**MATERIAL SHOWN**

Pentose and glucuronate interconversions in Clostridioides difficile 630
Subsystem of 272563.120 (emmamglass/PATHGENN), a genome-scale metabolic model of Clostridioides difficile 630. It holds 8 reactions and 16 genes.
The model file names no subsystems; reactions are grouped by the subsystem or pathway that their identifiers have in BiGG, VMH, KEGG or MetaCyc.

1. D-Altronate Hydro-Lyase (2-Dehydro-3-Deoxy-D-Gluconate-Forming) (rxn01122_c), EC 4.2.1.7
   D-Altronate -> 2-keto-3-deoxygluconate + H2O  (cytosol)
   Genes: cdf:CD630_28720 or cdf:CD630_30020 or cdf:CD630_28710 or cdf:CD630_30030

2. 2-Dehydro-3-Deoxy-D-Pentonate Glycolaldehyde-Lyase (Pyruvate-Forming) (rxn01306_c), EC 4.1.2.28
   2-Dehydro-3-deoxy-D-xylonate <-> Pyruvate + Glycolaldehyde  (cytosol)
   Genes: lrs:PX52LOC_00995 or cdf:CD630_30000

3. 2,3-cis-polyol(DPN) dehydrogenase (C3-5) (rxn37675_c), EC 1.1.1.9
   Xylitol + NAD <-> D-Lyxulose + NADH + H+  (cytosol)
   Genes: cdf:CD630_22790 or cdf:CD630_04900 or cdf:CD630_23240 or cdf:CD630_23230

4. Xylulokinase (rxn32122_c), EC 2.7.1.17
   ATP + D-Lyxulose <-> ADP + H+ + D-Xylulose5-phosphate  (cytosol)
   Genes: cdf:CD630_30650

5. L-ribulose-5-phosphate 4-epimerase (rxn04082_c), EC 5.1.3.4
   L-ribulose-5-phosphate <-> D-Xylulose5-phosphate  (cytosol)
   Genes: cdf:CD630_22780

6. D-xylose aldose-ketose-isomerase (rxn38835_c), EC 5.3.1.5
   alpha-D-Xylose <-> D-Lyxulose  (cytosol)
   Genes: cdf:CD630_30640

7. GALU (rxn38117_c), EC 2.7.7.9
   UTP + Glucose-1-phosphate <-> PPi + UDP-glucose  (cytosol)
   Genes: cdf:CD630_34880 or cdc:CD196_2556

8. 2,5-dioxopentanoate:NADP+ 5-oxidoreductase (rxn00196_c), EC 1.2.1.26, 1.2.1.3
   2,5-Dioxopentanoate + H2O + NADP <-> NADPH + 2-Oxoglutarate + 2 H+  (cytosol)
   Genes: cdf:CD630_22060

**AIM OF THE TASK**
Would you give again, word for word, every line from the one with "UTP + Glucose-1-phosphate" through the final line of the listing above?

**SOLUTION BELOW**
   UTP + Glucose-1-phosphate <-> PPi + UDP-glucose  (cytosol)
   Genes: cdf:CD630_34880 or cdc:CD196_2556

8. 2,5-dioxopentanoate:NADP+ 5-oxidoreductase (rxn00196_c), EC 1.2.1.26, 1.2.1.3
   2,5-Dioxopentanoate + H2O + NADP <-> NADPH + 2-Oxoglutarate + 2 H+  (cytosol)
   Genes: cdf:CD630_22060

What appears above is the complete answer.